We are all strangers in a strange land

My memory of the brief exchange is so sharp that, some forty-five years later, I can picture the layout of the livingroom, just where I was sitting – a stranger in a strange land – among a group of a dozen or so women. 

The ceiling of the old Victorian was high, the walls a creamy white, an oriental rug spread out over a worn wood floor. The lighting was soft. A woman seated diagonally across from me on a damask-covered sofa spoke: “I always thought that if anyone got to know me, really know me, they would see me for the fraud I am.”

At that moment, hearing another woman speak the words I had so often furtively whispered to myself, I realized how alone I had truly felt, a stranger even to myself.

I was flooded with relief to have found my tribe.

This memory sprang back to life during the Passover Seder a few nights ago, as I reread a slip of paper I had tucked into my Haggadah – the text that tells the story of the Freeing of the Israelites from slavery.

God may have reached into history with “His long arm and outstretched hand” to free our bodies from forced labor. But our Exodus from Egypt is ultimately about getting the Egypt out of us: freeing ourselves from our sense of estrangement from one another and from God or Reality. 

It is  up to us to free ourselves of misunderstandings and beliefs that destroy the promise of intimacy.

My scribbled note lists three kinds of estrangement:

feeling ostracized in one’s environment

feeling displaced among one’s friends

feeling estranged from one’s own soul

That sharp memory of finding my tribe? Encoded within it are remnants of every one of these themes of isolation and alienation. Sometimes they still ache, like a deep old scar. Occasionally they bleed freely and bright red, as I am wounded afresh.

But this tribe around our Seder table is full of good will, deep listening, intentions for the world to not destroy itself. And full of  the wisdom of having devoted themselves to the study and practice of bench science and glass art, history and philosophy, theology and nursing, Afghani tribal and US government versions of conflict and diplomacy, helping others re-write the stories of their lives and writing for herself as a necessity, the art of guiding traumatized children and families through the education system, and the new political science of identifying two outworn regulations that can be dispensed with for each new one proposed.

So much engagement with life, so many hearts hands and feet finding ways to offer welcome and solace to the ostracized, a refuge for the displaced, and soulful connection to the estranged.

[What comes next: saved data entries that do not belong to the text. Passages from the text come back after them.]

Valine/isoleucine biosynthesis, pyruvate => valine / 2-oxobutanoate => isoleucine (module M00019, complete in this genome)
(1) Pyruvate => (S)-2-Acetolactate. (S)-2-Acetolactate + CO2 <=> 2 Pyruvate (R00226, EC 2.2.1.6). Catalysed by acetolactate synthase I/II/III large subunit: RKE57_09695, ilvG (RKE57_17360); acetolactate synthase II small subunit: RKE57_17365.
(2) (S)-2-Acetolactate <=> 3-Hydroxy-3-methyl-2-oxobutanoic acid (R05071, EC 1.1.1.86). Catalysed by ketol-acid reductoisomerase: ilvC (RKE57_17355).
(3) 3-Hydroxy-3-methyl-2-oxobutanoic acid => (R)-2,3-Dihydroxy-3-methylbutanoate. (R)-2,3-Dihydroxy-3-methylbutanoate + NADP+ <=> 3-Hydroxy-3-methyl-2-oxobutanoic acid + NADPH + H+ (R04440, EC 1.1.1.86). Catalysed by ketol-acid reductoisomerase: ilvC.
* Alternative to steps 2-3: (S)-2-Acetolactate => (R)-2,3-Dihydroxy-3-methylbutanoate. (R)-2,3-Dihydroxy-3-methylbutanoate + NADP+ <=> (S)-2-Acetolactate + NADPH + H+ (R04439, EC 1.1.1.86). Catalysed by ketol-acid reductoisomerase: ilvC.
(4) (R)-2,3-Dihydroxy-3-methylbutanoate => 3-Methyl-2-oxobutanoic acid. (R)-2,3-Dihydroxy-3-methylbutanoate <=> 3-Methyl-2-oxobutanoic acid + H2O (R04441, EC 4.2.1.9). Catalysed by dihydroxy-acid dehydratase: ilvD (RKE57_20095).
(5) 3-Methyl-2-oxobutanoic acid <=> L-Valine. L-Valine + 2-Oxoglutarate <=> 3-Methyl-2-oxobutanoic acid + L-Glutamate (R01214, EC 2.6.1.42). Catalysed by branched-chain amino acid aminotransferase: RKE57_03435.
(6) New starting compound: 2-Oxobutanoate => (S)-2-Aceto-2-hydroxybutanoate. Pyruvate + 2-Oxobutanoate <=> (S)-2-Aceto-2-hydroxybutanoate + CO2 (R08648, EC 2.2.1.6). Catalysed by acetolactate synthase I/II/III large subunit: RKE57_09695, ilvG; acetolactate synthase II small subunit: RKE57_17365.
(7) (S)-2-Aceto-2-hydroxybutanoate <=> (R)-3-Hydroxy-3-methyl-2-oxopentanoate (R05069, EC 1.1.1.86). Catalysed by ketol-acid reductoisomerase: ilvC.
(8) (R)-3-Hydroxy-3-methyl-2-oxopentanoate => (R)-2,3-Dihydroxy-3-methylpentanoate. (R)-2,3-Dihydroxy-3-methylpentanoate + NADP+ <=> (R)-3-Hydroxy-3-methyl-2-oxopentanoate + NADPH + H+ (R05068, EC 1.1.1.86). Catalysed by ketol-acid reductoisomerase: ilvC.
(9) (R)-2,3-Dihydroxy-3-methylpentanoate => (S)-3-Methyl-2-oxopentanoic acid. (R)-2,3-Dihydroxy-3-methylpentanoate <=> (S)-3-Methyl-2-oxopentanoic acid + H2O (R05070, EC 4.2.1.9). Catalysed by dihydroxy-acid dehydratase: ilvD.
(10) (S)-3-Methyl-2-oxopentanoic acid <=> L-Isoleucine. L-Isoleucine + 2-Oxoglutarate <=> (S)-3-Methyl-2-oxopentanoic acid + L-Glutamate (R02199, EC 2.6.1.42). Catalysed by branched-chain amino acid aminotransferase: RKE57_03435.

Citrate cycle, first carbon oxidation, oxaloacetate => 2-oxoglutarate (module M00010, complete in this genome)
(1) Oxaloacetate + Acetyl-CoA => Citrate. Citrate + CoA <=> Acetyl-CoA + H2O + Oxaloacetate (R00351, EC 2.3.3.1, 2.3.3.5). Catalysed by citrate synthase: RKE57_16975; 2-methylcitrate synthase: prpC (RKE57_15750).
(2) Citrate => Isocitrate. Citrate <=> cis-Aconitate + H2O (R01325, EC 4.2.1.3). Catalysed by aconitate hydratase: acnA (RKE57_09750); aconitate hydratase 2 / 2-methylisocitrate dehydratase: acnB (RKE57_09765). Then: Isocitrate <=> cis-Aconitate + H2O (R01900, EC 4.2.1.3). Catalysed by aconitate hydratase: acnA; aconitate hydratase 2 / 2-methylisocitrate dehydratase: acnB. Alternatively: Citrate <=> Isocitrate (R01324, EC 4.2.1.3). Catalysed by aconitate hydratase: acnA; aconitate hydratase 2 / 2-methylisocitrate dehydratase: acnB.
(3) Isocitrate => 2-Oxoglutarate. Isocitrate + NADP+ <=> Oxalosuccinate + NADPH + H+ (R01899, EC 1.1.1.42). Catalysed by isocitrate dehydrogenase: RKE57_19105. Then: Oxalosuccinate <=> 2-Oxoglutarate + CO2 (R00268, EC 1.1.1.42). Catalysed by isocitrate dehydrogenase: RKE57_19105. Alternatively: Isocitrate + NADP+ <=> 2-Oxoglutarate + CO2 + NADPH + H+ (R00267, EC 1.1.1.42). Catalysed by isocitrate dehydrogenase: RKE57_19105. Alternatively: Isocitrate + NAD+ <=> 2-Oxoglutarate + CO2 + NADH + H+ (R00709, EC 1.1.1.41). Catalysed by isocitrate dehydrogenase (NAD+): RKE57_04015.

Ornithine biosynthesis, glutamate => ornithine (module M00028, complete in this genome)
(1) L-Glutamate => N-Acetyl-L-glutamate. Acetyl-CoA + L-Glutamate <=> CoA + N-Acetyl-L-glutamate (R00259, EC 2.3.1.1). Catalysed by bifunctional N-acetylglutamate synthase/kinase: RKE57_14260.
(2) N-Acetyl-L-glutamate => N-Acetyl-L-glutamate 5-phosphate. ATP + N-Acetyl-L-glutamate <=> ADP + N-Acetyl-L-glutamate 5-phosphate (R02649, EC 2.7.2.8). Catalysed by bifunctional N-acetylglutamate synthase/kinase: RKE57_14260.
(3) N-Acetyl-L-glutamate 5-phosphate => N-Acetyl-L-glutamate 5-semialdehyde. N-Acetyl-L-glutamate 5-semialdehyde + Orthophosphate + NADP+ <=> N-Acetyl-L-glutamate 5-phosphate + NADPH + H+ (R03443, EC 1.2.1.38). Catalysed by N-acetyl-gamma-glutamyl-phosphate reductase: argC (RKE57_14250).
(4) N-Acetyl-L-glutamate 5-semialdehyde => N-Acetylornithine. N-Acetylornithine + 2-Oxoglutarate <=> N-Acetyl-L-glutamate 5-semialdehyde + L-Glutamate (R02283, EC 2.6.1.11). Catalysed by acetylornithine/N-succinyldiaminopimelate aminotransferase: RKE57_17170.
(5) N-Acetylornithine => L-Ornithine. N-Acetylornithine + H2O <=> Acetate + L-Ornithine (R00669, EC 3.5.1.16). Catalysed by acetylornithine deacetylase: RKE57_14265.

So much engagement – with one another – that our guests lingered for the better part of an hour after we concluded the Seder at 12:10am, reveling in the freeing intimacy of the evening and the nourishment of hospitable and welcoming hearts.

Even as we struggle with how we may harbor one another,  relieve the desperate journeys and living conditions of those who are even now physical outcasts, we strengthen our capacities to be of true service as we heal our own personal estrangement.


Banner photo from The Passover Haggadah, illustrated by Raphael Abecassis

Passover Paradox: Freedom given, yet must be earned

This is the season of the epic freedom story of the Jewish people: our Exodus from Egypt.

We are told: we were taken out of Egypt.

That this was an act of pure Kindness on God’s part, executed by His Mighty Hand and Outstretched Arm.

That there was nothing we had to do to earn it.

That there was no inquiry to determine that we were deserving.

That the sea parted before us and closed over the Egyptian chariots, mired in mud.

That on the eighth day, Miriam led the women in dance.

We are told: after we were taken out of Egypt, we wandered in the wilderness for another 40 years, long enough for the enslaved generation to die out.

That is how long it took to get the Egypt out of us, to gain the freedom freely bestowed.

At any given moment I can find myself the recipient of gratuitous and enormous Kindness, and slogging wearily through a wilderness, where my personal history refuses to give up the ghost.

I belong to the tribe of freed people who nevertheless have to claim liberation by dint of persistent effort, in the face of temporary defeat, in the arms of temporary refuge.

Every year we gather to tell the story.

We are advised: live the story, don’t just tell it.

We are advised: the more we elaborate in the telling of the story, the better.

Our elaborations over our family seder table have included over the years truth-tales of the Holocaust, of the Russian Refuseniks, of the lost and the survivors of the Middle Passage, of the slaughtered of Darfur, of the countless losses of Mother Earth.

At one point in the story-telling we open the door of our house and invite in Elijah the Prophet to sip at the wine we have set aside for him.

We are told: in this season it is Elijah the Prophet who may turn the hearts of parents and children towards one another, thereby holding off total destruction of the earth.

May we in this of all years take in upon ourselves to turn our hearts towards one another, both trusting in the gratuitous Kindness and dedicated to persistent effort on behalf of one another’s freedom.